** RAW DATA follows **

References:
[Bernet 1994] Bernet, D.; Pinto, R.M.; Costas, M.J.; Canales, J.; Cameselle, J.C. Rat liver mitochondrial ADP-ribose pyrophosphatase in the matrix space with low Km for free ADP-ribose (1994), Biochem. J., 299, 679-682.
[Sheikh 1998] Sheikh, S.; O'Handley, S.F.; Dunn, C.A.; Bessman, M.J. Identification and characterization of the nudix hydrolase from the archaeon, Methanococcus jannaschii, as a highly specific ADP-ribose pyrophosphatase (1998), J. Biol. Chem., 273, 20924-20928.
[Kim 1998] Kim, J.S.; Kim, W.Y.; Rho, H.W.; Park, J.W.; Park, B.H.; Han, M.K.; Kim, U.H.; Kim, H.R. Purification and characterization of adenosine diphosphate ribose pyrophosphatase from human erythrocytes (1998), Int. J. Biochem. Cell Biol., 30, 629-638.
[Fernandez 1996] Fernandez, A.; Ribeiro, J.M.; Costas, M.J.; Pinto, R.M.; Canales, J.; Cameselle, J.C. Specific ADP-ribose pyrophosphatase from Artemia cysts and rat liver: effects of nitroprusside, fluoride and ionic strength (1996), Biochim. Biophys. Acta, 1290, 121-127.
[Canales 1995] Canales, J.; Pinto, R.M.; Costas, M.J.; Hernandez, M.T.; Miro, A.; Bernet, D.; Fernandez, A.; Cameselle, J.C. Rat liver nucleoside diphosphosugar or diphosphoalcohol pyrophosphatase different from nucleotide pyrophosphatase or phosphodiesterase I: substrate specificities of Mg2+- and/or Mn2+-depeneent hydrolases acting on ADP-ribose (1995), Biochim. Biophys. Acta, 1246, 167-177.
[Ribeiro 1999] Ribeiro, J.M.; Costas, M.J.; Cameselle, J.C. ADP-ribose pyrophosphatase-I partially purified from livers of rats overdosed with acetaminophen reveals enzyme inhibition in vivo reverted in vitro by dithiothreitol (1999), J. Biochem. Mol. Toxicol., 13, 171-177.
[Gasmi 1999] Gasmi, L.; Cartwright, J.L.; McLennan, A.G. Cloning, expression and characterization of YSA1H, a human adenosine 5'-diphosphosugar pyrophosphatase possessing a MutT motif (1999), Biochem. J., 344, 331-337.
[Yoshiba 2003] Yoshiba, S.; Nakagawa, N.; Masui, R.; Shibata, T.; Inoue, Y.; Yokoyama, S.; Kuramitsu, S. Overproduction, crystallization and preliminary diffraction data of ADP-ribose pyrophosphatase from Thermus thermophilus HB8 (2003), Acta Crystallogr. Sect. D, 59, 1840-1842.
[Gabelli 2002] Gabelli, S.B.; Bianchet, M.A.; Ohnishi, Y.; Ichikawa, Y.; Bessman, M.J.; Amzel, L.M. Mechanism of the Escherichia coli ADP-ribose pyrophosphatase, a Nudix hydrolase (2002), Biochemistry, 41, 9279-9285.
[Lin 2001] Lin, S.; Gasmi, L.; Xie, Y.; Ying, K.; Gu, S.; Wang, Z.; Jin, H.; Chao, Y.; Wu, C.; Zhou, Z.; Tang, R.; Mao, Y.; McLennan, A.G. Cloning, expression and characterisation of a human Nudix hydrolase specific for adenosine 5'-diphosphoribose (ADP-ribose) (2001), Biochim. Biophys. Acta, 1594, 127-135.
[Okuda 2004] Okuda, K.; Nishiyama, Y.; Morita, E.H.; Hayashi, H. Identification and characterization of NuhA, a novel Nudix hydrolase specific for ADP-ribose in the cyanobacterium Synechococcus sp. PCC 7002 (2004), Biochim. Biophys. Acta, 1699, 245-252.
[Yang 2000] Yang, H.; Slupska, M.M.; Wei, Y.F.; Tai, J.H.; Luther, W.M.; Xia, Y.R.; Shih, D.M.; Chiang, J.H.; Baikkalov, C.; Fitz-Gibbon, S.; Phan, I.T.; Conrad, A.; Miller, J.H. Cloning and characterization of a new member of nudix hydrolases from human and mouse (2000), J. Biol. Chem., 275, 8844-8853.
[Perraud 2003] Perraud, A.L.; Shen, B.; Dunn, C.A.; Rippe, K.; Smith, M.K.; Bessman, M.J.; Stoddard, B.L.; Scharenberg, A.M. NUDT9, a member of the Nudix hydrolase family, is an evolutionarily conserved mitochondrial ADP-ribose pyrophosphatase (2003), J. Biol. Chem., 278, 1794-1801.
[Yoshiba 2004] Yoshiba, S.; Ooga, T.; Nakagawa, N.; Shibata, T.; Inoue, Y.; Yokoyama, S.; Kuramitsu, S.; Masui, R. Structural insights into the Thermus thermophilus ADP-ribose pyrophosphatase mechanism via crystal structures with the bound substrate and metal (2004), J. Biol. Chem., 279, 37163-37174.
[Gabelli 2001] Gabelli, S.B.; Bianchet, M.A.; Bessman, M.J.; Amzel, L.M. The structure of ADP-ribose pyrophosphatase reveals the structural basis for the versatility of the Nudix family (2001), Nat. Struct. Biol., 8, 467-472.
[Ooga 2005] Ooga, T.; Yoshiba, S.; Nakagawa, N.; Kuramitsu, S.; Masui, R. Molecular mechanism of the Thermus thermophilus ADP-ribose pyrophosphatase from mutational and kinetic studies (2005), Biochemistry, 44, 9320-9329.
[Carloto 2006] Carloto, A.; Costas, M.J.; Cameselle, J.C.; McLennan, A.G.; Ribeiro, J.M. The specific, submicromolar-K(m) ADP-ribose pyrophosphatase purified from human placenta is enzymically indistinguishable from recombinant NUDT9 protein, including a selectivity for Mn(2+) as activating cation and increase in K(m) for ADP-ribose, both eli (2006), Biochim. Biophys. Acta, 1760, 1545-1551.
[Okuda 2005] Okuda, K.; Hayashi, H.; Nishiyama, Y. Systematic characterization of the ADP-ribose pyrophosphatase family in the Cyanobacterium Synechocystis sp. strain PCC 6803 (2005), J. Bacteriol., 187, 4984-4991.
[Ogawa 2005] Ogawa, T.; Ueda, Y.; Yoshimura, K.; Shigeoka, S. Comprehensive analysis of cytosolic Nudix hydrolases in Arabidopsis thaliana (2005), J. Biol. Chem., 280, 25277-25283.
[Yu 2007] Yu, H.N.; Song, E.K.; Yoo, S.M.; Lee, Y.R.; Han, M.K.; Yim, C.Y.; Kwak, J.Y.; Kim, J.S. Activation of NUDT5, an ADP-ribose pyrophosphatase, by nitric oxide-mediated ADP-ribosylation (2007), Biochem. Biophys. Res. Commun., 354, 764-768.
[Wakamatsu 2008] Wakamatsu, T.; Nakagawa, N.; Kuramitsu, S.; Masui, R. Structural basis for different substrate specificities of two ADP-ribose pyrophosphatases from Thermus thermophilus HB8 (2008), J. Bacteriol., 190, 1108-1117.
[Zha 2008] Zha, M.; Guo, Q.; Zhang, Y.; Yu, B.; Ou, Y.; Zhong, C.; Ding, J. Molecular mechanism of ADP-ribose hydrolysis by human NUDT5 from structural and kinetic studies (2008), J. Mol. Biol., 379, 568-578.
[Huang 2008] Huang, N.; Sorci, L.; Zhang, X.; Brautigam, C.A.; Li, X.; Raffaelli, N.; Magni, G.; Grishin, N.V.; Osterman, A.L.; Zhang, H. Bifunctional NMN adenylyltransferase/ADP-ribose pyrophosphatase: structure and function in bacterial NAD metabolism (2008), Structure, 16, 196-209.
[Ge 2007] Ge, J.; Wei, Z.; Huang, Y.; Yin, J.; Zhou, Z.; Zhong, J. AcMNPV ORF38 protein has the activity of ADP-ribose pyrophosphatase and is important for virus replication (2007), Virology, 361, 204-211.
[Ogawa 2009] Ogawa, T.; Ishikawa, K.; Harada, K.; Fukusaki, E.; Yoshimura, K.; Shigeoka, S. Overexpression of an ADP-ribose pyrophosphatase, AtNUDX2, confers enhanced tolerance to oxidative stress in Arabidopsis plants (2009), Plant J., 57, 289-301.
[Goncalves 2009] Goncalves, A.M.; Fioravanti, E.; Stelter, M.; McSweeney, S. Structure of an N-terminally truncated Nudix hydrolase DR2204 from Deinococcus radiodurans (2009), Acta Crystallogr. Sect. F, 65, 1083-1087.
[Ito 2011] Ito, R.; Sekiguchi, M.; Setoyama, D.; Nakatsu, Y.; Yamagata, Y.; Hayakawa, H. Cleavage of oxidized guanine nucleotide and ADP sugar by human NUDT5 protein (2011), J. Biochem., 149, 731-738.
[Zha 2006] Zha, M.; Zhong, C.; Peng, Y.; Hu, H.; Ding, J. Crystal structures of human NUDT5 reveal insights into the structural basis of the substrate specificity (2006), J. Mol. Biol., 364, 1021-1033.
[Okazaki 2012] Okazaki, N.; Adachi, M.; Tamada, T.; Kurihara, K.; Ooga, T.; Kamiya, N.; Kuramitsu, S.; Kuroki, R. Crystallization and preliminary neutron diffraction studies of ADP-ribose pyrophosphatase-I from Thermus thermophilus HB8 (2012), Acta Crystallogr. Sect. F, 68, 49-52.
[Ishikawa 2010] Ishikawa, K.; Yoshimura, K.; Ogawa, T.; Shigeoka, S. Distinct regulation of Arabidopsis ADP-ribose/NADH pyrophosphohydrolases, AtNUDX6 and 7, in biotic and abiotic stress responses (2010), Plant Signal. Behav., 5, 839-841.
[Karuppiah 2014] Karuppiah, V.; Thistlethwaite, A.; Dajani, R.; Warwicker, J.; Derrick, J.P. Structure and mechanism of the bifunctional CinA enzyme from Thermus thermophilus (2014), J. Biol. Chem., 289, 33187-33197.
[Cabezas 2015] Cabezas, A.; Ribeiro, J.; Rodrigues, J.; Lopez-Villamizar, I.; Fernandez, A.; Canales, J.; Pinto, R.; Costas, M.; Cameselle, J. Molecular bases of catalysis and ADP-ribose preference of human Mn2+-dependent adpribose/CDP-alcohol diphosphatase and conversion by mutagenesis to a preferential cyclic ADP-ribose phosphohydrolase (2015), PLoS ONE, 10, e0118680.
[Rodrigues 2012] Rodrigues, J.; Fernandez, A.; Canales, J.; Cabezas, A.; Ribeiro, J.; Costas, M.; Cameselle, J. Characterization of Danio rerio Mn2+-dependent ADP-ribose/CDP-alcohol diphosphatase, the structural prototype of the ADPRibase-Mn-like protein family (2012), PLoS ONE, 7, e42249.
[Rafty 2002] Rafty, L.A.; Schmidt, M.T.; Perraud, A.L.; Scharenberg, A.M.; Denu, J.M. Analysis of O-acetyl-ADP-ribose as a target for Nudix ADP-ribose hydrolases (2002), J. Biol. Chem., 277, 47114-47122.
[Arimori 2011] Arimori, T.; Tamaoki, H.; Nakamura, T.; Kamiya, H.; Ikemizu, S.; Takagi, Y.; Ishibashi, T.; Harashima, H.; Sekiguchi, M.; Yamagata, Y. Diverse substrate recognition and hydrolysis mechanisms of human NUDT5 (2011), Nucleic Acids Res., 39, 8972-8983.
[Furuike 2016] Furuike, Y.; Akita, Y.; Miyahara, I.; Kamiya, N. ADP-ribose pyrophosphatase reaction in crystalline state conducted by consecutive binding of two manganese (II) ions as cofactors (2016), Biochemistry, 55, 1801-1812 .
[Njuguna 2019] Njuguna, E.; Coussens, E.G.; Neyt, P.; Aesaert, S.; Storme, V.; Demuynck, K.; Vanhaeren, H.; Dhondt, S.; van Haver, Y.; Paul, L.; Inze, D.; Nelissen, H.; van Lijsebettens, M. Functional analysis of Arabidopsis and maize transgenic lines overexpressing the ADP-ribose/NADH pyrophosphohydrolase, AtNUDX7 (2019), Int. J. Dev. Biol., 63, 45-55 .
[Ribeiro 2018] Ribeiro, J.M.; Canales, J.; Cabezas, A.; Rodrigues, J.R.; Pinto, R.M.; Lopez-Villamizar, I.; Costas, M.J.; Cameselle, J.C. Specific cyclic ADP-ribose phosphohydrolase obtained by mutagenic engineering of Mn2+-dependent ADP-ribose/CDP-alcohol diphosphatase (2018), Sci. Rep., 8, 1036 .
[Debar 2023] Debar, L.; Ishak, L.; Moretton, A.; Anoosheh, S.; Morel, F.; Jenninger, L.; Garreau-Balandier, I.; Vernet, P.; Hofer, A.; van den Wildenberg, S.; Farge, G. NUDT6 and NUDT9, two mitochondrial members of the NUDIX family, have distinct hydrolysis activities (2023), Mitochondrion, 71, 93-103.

** End of RAW DATA **

* WHAT THE TASK ASKS *
All lines in the records that contain "kinetic" are to be copied and returned.

* ANSWER TO THIS PROBLEM *
[Ooga 2005] Ooga, T.; Yoshiba, S.; Nakagawa, N.; Kuramitsu, S.; Masui, R. Molecular mechanism of the Thermus thermophilus ADP-ribose pyrophosphatase from mutational and kinetic studies (2005), Biochemistry, 44, 9320-9329.
[Zha 2008] Zha, M.; Guo, Q.; Zhang, Y.; Yu, B.; Ou, Y.; Zhong, C.; Ding, J. Molecular mechanism of ADP-ribose hydrolysis by human NUDT5 from structural and kinetic studies (2008), J. Mol. Biol., 379, 568-578.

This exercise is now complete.